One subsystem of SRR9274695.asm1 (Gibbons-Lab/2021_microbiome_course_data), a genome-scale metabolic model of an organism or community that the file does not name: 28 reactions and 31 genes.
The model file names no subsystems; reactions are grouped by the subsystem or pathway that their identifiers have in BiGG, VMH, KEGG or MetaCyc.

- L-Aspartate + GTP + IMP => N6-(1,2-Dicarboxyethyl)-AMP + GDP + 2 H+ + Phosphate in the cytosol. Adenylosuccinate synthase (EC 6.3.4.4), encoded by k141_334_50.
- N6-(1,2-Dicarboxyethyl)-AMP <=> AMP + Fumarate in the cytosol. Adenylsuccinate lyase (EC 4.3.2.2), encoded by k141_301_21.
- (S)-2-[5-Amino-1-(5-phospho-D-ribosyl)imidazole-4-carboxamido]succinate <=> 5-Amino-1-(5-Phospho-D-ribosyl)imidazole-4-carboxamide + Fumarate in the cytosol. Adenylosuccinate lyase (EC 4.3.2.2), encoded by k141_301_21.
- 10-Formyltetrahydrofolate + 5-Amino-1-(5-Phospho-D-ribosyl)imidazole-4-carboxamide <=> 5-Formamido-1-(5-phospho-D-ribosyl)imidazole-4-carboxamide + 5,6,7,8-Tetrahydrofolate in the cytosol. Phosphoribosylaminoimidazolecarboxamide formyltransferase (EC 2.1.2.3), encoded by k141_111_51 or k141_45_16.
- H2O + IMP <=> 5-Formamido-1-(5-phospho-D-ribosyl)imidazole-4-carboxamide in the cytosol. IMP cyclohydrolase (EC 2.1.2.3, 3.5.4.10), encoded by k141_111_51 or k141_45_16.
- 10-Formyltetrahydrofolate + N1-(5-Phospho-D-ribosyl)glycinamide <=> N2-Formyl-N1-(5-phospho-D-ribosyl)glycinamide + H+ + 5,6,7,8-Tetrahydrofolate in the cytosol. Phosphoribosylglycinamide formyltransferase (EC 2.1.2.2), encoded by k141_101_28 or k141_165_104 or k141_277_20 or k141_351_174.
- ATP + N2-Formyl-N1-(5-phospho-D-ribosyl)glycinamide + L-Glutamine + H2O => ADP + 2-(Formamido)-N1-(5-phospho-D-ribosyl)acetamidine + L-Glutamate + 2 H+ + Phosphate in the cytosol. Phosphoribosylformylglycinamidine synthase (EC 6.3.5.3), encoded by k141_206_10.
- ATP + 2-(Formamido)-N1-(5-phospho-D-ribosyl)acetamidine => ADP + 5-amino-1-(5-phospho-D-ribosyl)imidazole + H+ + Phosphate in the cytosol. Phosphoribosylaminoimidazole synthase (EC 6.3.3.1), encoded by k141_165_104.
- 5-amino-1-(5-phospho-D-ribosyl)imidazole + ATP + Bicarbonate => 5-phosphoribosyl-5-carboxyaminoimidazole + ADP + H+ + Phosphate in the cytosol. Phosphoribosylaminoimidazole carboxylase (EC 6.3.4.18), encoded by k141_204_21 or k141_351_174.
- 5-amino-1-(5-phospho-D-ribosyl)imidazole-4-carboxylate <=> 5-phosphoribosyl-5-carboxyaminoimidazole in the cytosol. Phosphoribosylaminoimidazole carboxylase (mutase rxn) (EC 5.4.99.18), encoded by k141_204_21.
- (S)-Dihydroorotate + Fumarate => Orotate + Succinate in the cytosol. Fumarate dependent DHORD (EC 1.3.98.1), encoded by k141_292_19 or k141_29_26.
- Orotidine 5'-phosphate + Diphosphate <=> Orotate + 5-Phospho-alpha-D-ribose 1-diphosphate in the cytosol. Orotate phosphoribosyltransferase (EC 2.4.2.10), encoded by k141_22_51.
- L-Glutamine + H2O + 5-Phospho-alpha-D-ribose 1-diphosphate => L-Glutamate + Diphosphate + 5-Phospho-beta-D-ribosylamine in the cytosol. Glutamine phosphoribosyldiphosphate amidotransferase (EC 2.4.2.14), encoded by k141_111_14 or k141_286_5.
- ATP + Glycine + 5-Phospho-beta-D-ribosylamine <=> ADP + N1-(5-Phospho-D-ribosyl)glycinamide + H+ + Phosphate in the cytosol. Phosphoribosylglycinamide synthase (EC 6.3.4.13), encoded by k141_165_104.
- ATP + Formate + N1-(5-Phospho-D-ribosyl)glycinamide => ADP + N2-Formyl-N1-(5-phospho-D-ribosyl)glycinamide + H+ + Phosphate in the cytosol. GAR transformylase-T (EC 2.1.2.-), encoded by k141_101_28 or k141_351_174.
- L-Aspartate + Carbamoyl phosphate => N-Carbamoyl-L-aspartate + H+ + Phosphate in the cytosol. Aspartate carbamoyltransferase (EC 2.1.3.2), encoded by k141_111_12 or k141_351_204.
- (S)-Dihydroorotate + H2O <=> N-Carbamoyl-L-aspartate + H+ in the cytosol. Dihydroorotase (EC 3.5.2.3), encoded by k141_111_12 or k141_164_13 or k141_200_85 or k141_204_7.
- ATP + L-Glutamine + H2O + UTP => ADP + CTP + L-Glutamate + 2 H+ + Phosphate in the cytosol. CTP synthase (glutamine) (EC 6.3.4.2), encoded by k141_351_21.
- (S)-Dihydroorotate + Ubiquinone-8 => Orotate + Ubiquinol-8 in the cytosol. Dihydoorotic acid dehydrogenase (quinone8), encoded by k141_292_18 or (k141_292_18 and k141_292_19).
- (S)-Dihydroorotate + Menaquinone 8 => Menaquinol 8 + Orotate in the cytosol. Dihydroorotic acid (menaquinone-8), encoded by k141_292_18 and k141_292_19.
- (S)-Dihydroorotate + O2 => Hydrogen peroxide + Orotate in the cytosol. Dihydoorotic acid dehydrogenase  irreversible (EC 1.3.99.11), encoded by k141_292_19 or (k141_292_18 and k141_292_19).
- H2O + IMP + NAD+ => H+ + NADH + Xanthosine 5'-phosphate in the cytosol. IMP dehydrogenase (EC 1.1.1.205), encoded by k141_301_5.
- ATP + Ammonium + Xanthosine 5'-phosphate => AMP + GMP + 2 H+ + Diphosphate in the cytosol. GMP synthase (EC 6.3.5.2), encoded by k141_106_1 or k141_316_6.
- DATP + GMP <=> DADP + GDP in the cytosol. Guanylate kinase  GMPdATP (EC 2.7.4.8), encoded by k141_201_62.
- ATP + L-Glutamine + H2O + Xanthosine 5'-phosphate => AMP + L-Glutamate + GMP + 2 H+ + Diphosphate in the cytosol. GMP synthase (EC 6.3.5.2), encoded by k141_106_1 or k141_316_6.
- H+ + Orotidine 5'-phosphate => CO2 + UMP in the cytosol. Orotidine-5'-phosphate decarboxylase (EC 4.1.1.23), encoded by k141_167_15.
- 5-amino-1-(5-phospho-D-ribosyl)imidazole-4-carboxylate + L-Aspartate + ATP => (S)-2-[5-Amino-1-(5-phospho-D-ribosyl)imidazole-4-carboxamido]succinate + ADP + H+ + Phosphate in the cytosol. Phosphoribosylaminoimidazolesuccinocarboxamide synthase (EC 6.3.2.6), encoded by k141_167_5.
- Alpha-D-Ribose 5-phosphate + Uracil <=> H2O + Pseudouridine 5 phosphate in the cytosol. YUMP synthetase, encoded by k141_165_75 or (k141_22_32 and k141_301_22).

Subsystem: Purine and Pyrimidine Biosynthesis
|---|
▶ _Goal of the exercise_:
Set down, exactly as they stand above, the lines starting with the line with "- L-Aspartate + GTP" and going on through the line with "- 5-amino-1-(5-phospho-D-ribosyl)imidazole +", and no others.

▶ _Solution for this task_:
- L-Aspartate + GTP + IMP => N6-(1,2-Dicarboxyethyl)-AMP + GDP + 2 H+ + Phosphate in the cytosol. Adenylosuccinate synthase (EC 6.3.4.4), encoded by k141_334_50.
- N6-(1,2-Dicarboxyethyl)-AMP <=> AMP + Fumarate in the cytosol. Adenylsuccinate lyase (EC 4.3.2.2), encoded by k141_301_21.
- (S)-2-[5-Amino-1-(5-phospho-D-ribosyl)imidazole-4-carboxamido]succinate <=> 5-Amino-1-(5-Phospho-D-ribosyl)imidazole-4-carboxamide + Fumarate in the cytosol. Adenylosuccinate lyase (EC 4.3.2.2), encoded by k141_301_21.
- 10-Formyltetrahydrofolate + 5-Amino-1-(5-Phospho-D-ribosyl)imidazole-4-carboxamide <=> 5-Formamido-1-(5-phospho-D-ribosyl)imidazole-4-carboxamide + 5,6,7,8-Tetrahydrofolate in the cytosol. Phosphoribosylaminoimidazolecarboxamide formyltransferase (EC 2.1.2.3), encoded by k141_111_51 or k141_45_16.
- H2O + IMP <=> 5-Formamido-1-(5-phospho-D-ribosyl)imidazole-4-carboxamide in the cytosol. IMP cyclohydrolase (EC 2.1.2.3, 3.5.4.10), encoded by k141_111_51 or k141_45_16.
- 10-Formyltetrahydrofolate + N1-(5-Phospho-D-ribosyl)glycinamide <=> N2-Formyl-N1-(5-phospho-D-ribosyl)glycinamide + H+ + 5,6,7,8-Tetrahydrofolate in the cytosol. Phosphoribosylglycinamide formyltransferase (EC 2.1.2.2), encoded by k141_101_28 or k141_165_104 or k141_277_20 or k141_351_174.
- ATP + N2-Formyl-N1-(5-phospho-D-ribosyl)glycinamide + L-Glutamine + H2O => ADP + 2-(Formamido)-N1-(5-phospho-D-ribosyl)acetamidine + L-Glutamate + 2 H+ + Phosphate in the cytosol. Phosphoribosylformylglycinamidine synthase (EC 6.3.5.3), encoded by k141_206_10.
- ATP + 2-(Formamido)-N1-(5-phospho-D-ribosyl)acetamidine => ADP + 5-amino-1-(5-phospho-D-ribosyl)imidazole + H+ + Phosphate in the cytosol. Phosphoribosylaminoimidazole synthase (EC 6.3.3.1), encoded by k141_165_104.
- 5-amino-1-(5-phospho-D-ribosyl)imidazole + ATP + Bicarbonate => 5-phosphoribosyl-5-carboxyaminoimidazole + ADP + H+ + Phosphate in the cytosol. Phosphoribosylaminoimidazole carboxylase (EC 6.3.4.18), encoded by k141_204_21 or k141_351_174.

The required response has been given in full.